## Excerpts from a dataset
##########

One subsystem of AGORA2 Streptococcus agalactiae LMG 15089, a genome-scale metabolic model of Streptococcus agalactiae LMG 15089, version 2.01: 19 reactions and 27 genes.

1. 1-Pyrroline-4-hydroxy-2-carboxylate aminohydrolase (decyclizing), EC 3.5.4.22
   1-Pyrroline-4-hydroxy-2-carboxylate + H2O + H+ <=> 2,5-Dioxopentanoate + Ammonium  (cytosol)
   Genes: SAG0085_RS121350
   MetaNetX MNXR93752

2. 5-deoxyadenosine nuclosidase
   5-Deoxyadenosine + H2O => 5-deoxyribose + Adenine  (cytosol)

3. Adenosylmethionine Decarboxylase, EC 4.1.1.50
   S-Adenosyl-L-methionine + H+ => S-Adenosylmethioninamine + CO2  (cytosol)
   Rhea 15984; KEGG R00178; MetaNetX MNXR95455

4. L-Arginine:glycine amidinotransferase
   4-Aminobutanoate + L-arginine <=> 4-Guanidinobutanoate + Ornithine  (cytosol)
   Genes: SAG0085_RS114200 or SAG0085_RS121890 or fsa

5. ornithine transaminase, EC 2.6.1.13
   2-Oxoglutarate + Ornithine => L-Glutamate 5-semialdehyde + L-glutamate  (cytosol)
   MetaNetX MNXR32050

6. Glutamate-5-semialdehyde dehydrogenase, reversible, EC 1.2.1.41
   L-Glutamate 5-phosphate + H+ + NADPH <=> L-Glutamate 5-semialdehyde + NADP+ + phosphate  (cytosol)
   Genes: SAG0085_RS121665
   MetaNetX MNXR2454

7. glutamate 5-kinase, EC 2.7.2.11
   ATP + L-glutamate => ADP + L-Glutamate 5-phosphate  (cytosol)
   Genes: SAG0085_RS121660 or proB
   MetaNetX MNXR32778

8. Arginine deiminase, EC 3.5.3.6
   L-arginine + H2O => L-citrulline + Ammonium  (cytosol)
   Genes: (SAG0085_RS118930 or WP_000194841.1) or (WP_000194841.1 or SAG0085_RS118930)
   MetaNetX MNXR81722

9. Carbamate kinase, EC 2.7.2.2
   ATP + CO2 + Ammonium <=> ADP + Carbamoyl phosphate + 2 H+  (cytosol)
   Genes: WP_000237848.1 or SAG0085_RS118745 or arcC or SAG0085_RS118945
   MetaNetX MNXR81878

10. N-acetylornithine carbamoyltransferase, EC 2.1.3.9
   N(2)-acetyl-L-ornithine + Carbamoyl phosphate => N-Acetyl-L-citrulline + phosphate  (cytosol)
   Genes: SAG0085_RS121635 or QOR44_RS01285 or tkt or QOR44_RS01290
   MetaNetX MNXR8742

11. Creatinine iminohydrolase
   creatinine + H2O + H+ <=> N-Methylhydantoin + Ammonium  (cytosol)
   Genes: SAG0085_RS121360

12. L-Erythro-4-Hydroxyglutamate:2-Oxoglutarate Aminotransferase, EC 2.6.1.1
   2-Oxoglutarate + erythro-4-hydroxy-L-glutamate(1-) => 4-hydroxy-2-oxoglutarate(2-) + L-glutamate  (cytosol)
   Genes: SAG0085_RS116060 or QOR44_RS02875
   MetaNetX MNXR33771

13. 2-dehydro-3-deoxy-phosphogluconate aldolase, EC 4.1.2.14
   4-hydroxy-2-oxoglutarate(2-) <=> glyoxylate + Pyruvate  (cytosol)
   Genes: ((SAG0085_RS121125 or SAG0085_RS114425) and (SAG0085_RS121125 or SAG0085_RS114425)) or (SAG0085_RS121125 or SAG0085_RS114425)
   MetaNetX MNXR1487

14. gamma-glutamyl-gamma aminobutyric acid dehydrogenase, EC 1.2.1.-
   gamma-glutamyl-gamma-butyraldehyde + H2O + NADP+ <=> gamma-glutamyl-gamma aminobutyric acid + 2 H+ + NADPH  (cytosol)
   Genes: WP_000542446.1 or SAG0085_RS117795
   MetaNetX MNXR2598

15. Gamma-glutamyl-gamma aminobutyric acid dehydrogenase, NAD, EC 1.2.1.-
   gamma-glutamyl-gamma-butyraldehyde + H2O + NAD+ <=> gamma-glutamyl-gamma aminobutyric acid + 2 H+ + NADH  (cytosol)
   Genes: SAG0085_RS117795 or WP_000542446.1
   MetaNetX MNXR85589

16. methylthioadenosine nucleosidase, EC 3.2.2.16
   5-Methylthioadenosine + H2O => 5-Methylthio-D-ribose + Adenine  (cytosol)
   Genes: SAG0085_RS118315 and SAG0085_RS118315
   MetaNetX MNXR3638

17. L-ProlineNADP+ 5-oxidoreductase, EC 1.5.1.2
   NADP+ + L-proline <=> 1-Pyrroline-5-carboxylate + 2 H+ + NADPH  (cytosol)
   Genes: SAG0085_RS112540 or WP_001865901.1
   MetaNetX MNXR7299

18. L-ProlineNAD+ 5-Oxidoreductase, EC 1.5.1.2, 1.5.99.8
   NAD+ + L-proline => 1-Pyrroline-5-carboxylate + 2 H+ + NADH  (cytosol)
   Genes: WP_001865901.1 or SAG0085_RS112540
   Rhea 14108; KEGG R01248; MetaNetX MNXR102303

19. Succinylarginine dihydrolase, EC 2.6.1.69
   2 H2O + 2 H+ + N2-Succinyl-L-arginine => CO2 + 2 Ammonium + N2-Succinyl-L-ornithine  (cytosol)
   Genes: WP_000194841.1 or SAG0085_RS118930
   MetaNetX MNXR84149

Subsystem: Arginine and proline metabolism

##########

## Problem to solve
Beginning with the line that has "9. Carbamate kinase, EC 2.7.2.2" and ending with the line that has "10. N-acetylornithine carbamoyltransferase, EC", set down the lines above exactly and include no others.

## Expected answer
9. Carbamate kinase, EC 2.7.2.2
   ATP + CO2 + Ammonium <=> ADP + Carbamoyl phosphate + 2 H+  (cytosol)
   Genes: WP_000237848.1 or SAG0085_RS118745 or arcC or SAG0085_RS118945
   MetaNetX MNXR81878

10. N-acetylornithine carbamoyltransferase, EC 2.1.3.9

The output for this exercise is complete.